### TASK REQUIREMENTS:
Of the entries below, copy only those lines that contain the word "Evidence".

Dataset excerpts
systemic primary carnitine deficiency disease
Drosophila melanogaster, Alliance of Genome Resources disease annotations

An amino acid metabolic disorder that involves defective proteins called carnitine transporters, which bring carnitine into cells and prevent its escape from the body preventing the body cannot utilize fats for energy.

Identifier: DOID:14365
Synonyms: carnitine transporter deficiency; carnitine transporter, plasma-membrane, deficiency of; Carnitine uptake defect; Carnitine Uptake Deficiency; CDSP; CUD
Parent terms: is a cardiomyopathy; is a muscular disease; is a Hyperammonemia; is a amino acid metabolic disorder
Evidence codes: IEA electronic annotation

Associated genes (6):
- CG4630 (uncharacterized protein): implicated via orthology, IEA based on SLC22A5 (Hsa), Slc22a5 (Mmu)
- CG6126 (uncharacterized protein): implicated via orthology, IEA based on Slc22a5 (Mmu)
- CG7458 (uncharacterized protein): implicated via orthology, IEA based on SLC22A5 (Hsa), Slc22a5 (Mmu)
- Orct (Organic cation transporter): implicated via orthology, IEA based on SLC22A5 (Hsa), Slc22a5 (Mmu)
- Orct2 (Organic cation transporter 2): implicated via orthology, IEA based on Slc22a5 (Mmu)
- SLC22A (SLC22A family member): implicated via orthology, IEA based on SLC22A5 (Hsa), Slc22a5 (Mmu)
Organism: Rattus norvegicus
Source: Rat Genome Database disease ontology annotations
Evidence codes: ISO sequence orthology

Genes annotated directly (1):
- Iba57 (iron-sulfur cluster assembly factor IBA57): ISO from OMIM; ISO from ClinVar PMID:16199547

Disease: hereditary spastic paraplegia 74
A hereditary spastic paraplegia that has material basis in mutation in the IBA57 gene on chromosome 1q42.
Identifier: DOID:0110819
Synonyms: autosomal recessive spastic paraplegia 74; SPG74
Parent terms: is a autosomal recessive disease; is a hereditary spastic paraplegia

### WRITTEN RESPONSE:
Evidence codes: IEA electronic annotation
Evidence codes: ISO sequence orthology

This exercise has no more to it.